McCarrick has lived in Pleasanton for 33 years — her three children attended Walnut Grove and Donlon elementary schools, Pleasanton and Hart middle schools, and Foothill High. She has hiked the Pleasanton Ridge, Mount Diablo and Mission Peak, but Fire and Ice was a challenge.

“We hiked for three days,” she said, from Thorsmork to Fimmvorduhals to Skogar, about 30 miles.

The first day was beautiful and sunny, she recalled, and the team spent the night in a large cabin.

“The second day, when we hiked across glaciers and volcanoes, we spent the night in a hut between two glaciers,” she remembered. “We followed the waterfalls hiking down — it was just gorgeous.”

The hike required her to raise $7,500 but she did more.

“Basically I’ve got this giant list from my 5K San Francisco walks,” she said with a laugh. “I did that 5K in March and I didn’t want to put the squeeze on people twice. But I raised $10,000. Friends and family were very, very generous — I’m so grateful.”
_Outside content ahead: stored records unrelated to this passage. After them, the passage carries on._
One subsystem of Path2Models BMID000000142301, a genome-scale metabolic model of Treponema pallidum subsp. pallidum str. Mexico A: 7 reactions and 6 genes.
The model assigns no subsystems; reactions are grouped by the KEGG pathway of their KEGG reaction. Arrows are two-way because the pipeline did not curate directions.

1. sn-Glycero-3-phosphoethanolamine glycerophosphohydrolase, EC 3.1.4.2, 3.1.4.46
   H2O + sn-glycero-3-phosphoethanolamine zwitterion <=> H(+) + ethanolamine + sn-glycerol 3-phosphate(2-)  (intracellular)
   Genes: TPAMA_0257

2. sn-Glycerol-3-phosphate:NAD+ 2-oxidoreductase, EC 1.1.1.261, 1.1.1.8, 1.1.1.94
   H(+) + NADH(2-) + glycerone phosphate <=> sn-glycerol 3-phosphate(2-) + NAD(+)  (intracellular)
   Genes: TPAMA_1009

3. sn-Glycerol-3-phosphate:NADP+ 2-oxidoreductase, EC 1.1.1.261, 1.1.1.94
   H(+) + NADPH + glycerone phosphate <=> NADP(+) + sn-glycerol 3-phosphate(2-)  (intracellular)
   Genes: TPAMA_1009

4. sn-Glycero-3-phosphocholine glycerophosphohydrolase, EC 3.1.4.2, 3.1.4.46
   H2O + L-alpha-glycerophosphocholine <=> H(+) + sn-glycerol 3-phosphate(2-) + choline  (intracellular)
   Genes: TPAMA_0257

5. CDP-diacylglycerol:sn-glycerol-3-phosphate 3-phosphatidyltransferase, EC 2.7.8.5
   H(+) + CMP + 3-(3-sn-phosphatidyl)-sn-glycerol 1-phosphate <=> a CDP-diacylglycerol + sn-glycerol 3-phosphate(2-)  (intracellular)
   Genes: TPAMA_0256 or TPAMA_0730

6. CTP:phosphatidate cytidyltransferase, EC 2.7.7.41
   H(+) + diphosphate(3-) + a CDP-diacylglycerol <=> H(+) + a 1,2-diacylglycerol-3-phosphate + CTP(3-)  (intracellular)
   Genes: TPAMA_0602

7. acyl-CoA:1-acyl-sn-glycerol-3-phosphate 2-O-acyltransferase, EC 2.3.1.51
   a 1,2-diacylglycerol-3-phosphate + CoA <=> 1-acyl-sn-glycerol 3-phosphate + acyl-CoA  (intracellular)
   Genes: TPAMA_0361

Genes: TPAMA_0257, TPAMA_0361, TPAMA_1009, TPAMA_0602, TPAMA_0256, TPAMA_0730

Subsystem: Glycerophospholipid metabolism
Reactions with no subsystem in Zea mays (part 56 of 94)
Subsystem of v1 (niazchebuet/mazie_CH), a genome-scale metabolic model of Zea mays. It holds 2256 reactions and 3193 genes.
MNXR5507_i | H2O + cytidine <=> aldehydo-D-ribose + cytosine | intracellular | 3.2.2.- | - | -
MNXR6175_i | H2O + uridine <=> uracil + aldehydo-D-ribose | intracellular | 3.2.2.3 | - | -
MNXR20082_i | H2O + adenosine <=> adenine + aldehydo-D-ribose | intracellular | 3.2.2.7 | - | -
MNXR24255_i | beta-D-ribose <=> aldehydo-D-ribose | intracellular | - | - | -
MNXR24137_i | uracil + an AP(apurinic or apyrimidinic) site created by glycosylic bond cleavage <=> a DNA with uracil | intracellular | 3.2.2.27 | MetaCyc_GHA5_720_MONOMER | -
MNXR7342_i: Formyl-L-methionyl peptide amidohydrolase | H2O + formyl-L-methionyl peptide <=> H(+) + formate + methionyl peptide | intracellular | 3.5.1.88 | MetaCyc_GHA5_172_MONOMER | -
MNXR2834_i: GTP 7,8-8,9-dihydrolase | H2O + GTP <=> H(+) + formate + 7,8-dihydroneopterin 3'-triphosphate(4-) | intracellular | 3.5.4.16 | MetaCyc_GHA5_5_MONOMER or MetaCyc_GHA5_169_MONOMER | -
MNXR2552_i: glycinamide ribonucleotide transformylase | H(+) + N(2)-formyl-N(1)-(5-phospho-D-ribosyl)glycinamide(2-) + ADP + phosphate <=> ATP + formate + N(1)-(5-phospho-D-ribosyl)glycinamide(1-) | intracellular | 2.1.2.- | MetaCyc_GHA5_136_MONOMER | -
MNXR26369_i | H(+) + UDP-N-acetylmuramoyl-L-alanyl-gamma-D-glutamyl-L-lysyl-D-alanyl-D-alanine(3-) + ADP + phosphate <=> ATP + D-alanyl-D-alanine + UDP-N-acetylmuramoyl-L-alanyl-D-gamma-glutamyl-L-lysine(3-) | intracellular | 6.3.2.10 | MetaCyc_GHA5_1132_MONOMER | -
MNXR19655_i | DNA combined with exogenous DNA to form a recombinational junction <=> resolution of recombinational junction formation of two intact strands | intracellular | 3.1.22.4 | MetaCyc_GHA5_1910_MONOMER | -
MNXR19002_i: D-glycero-beta-D-manno-heptose-7-phosphate aldose-ketose-isomerase | sedoheptulose 7-phosphate(2-) <=> D-glycero-D-manno-heptose 7-phosphate | intracellular | 5.3.1.28 | MetaCyc_GHA5_1492_MONOMER | -
MNXR58824_i | H(+) + D-glycero-beta-D-manno-heptose 1,7-bisphosphate + ADP <=> D-glycero-D-manno-heptose 7-phosphate + ATP | intracellular | 2.7.1.167 | MetaCyc_GHA5_1493_MONOMER | -
RXN-14006 | S-methyl-5-thio-D-ribulose 1-phosphate(2-) <=> 1-methylthio-xylulose 5-phosphate: C6H11O7PS | intracellular | - | - | -
MNXR21182_i | 4 H2O + 2 a peptidoglycan dimer (mycobacteria) <=> H(+) + a peptidoglycan with D,D cross-links (mycobacteria) + 4 D-alanine zwitterion + ω, mono-trans,octa-cis-decaprenyl diphosphate | intracellular | - | MetaCyc_GHA5_1566_MONOMER | -
MNXR21181_i | 4 H2O + 2 a peptidoglycan dimer (mycobacteria) <=> H(+) + a peptidoglycan with L,D cross-links (mycobacteria) + 4 D-alanine zwitterion + ω, mono-trans,octa-cis-decaprenyl diphosphate | intracellular | - | - | -
MNXR21372_i | H(+) + ω, mono-trans,octa-cis-decaprenyl diphosphate + a peptidoglycan dimer (mycobacteria) <=> 2 N-acetylglucosamine--N-acetylmuramyl-(pentapeptide) pyrophosphoryl-decaprenol | intracellular | 2.4.1.- | MetaCyc_GHA5_821_MONOMER | -
MNXR62270_i | H(+) + N-acetylglucosamine--N-acetylmuramyl-(pentapeptide) pyrophosphoryl-decaprenol + UDP <=> N-acetylmuramoyl-pentapeptide-diphospho-decaprenol + UDP-N-acetyl-alpha-D-glucosamine(2-) | intracellular | 2.4.1.227 | MetaCyc_GHA5_1576_MONOMER | -
MNXR62269_i | UDP-N-acetylmuramoyl-L-alanyl-D-glutamyl-6-carboxy-L-lysyl-D-alanyl-D-alanine + trans,octacis-decaprenyl phosphate <=> N-acetylmuramoyl-pentapeptide-diphospho-decaprenol + UMP(2-) | intracellular | 2.7.8.- | MetaCyc_GHA5_332_MONOMER | -
MNXR61617_i | UMP(2-) + α-D-galactosyl-diphosphoundecaprenol <=> ditrans,octacis-undecaprenyl phosphate + UDP-alpha-D-galactose | intracellular | 2.7.8.6 | MetaCyc_GHA5_1289_MONOMER | -
MNXR37391_i | ditrans,octacis-undecaprenyl phosphate + UDP-N-acetylmuramoyl-L-alanyl-γ-D-glutamyl-L-lysyl-D-alanine <=> N-acetylmuramoyl-L-alanyl-γ-D-glutamyl-L-lysyl- D-alanyl-diphosphoundecaprenol + UMP(2-) | intracellular | 2.7.8.13 | MetaCyc_GHA5_332_MONOMER | -
MNXR62354_i | H(+) + N-acetylmuramoyl-L-alanyl-D-glutamyl-L-lysyl-D-alanine-diphosphoundecaprenyl-N-acetylglucosamine + UDP <=> N-acetylmuramoyl-L-alanyl-γ-D-glutamyl-L-lysyl- D-alanyl-diphosphoundecaprenol + UDP-N-acetyl-alpha-D-glucosamine(2-) | intracellular | 2.4.1.227 | MetaCyc_GHA5_1576_MONOMER | -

McCarrick, who now works in Castro Valley, said that her experiences with multiple myeloma have made her better at her job.

“I was at UCSF for weeks in the hospital and I have more of a perspective of what my patients go through,” she said.

An estimated 30,000 adults will be diagnosed with multiple myeloma this year, and 12,600 people are predicted to die from the disease.

McCarrick is committed to raising funds and awareness for those newly diagnosed.

“I want them to know that the diagnosis isn’t always a death sentence,” she said. “I have been in remission since January 2014. With research, clinical trials and new treatments, I will, hopefully, have a long remission and soon, a cure.”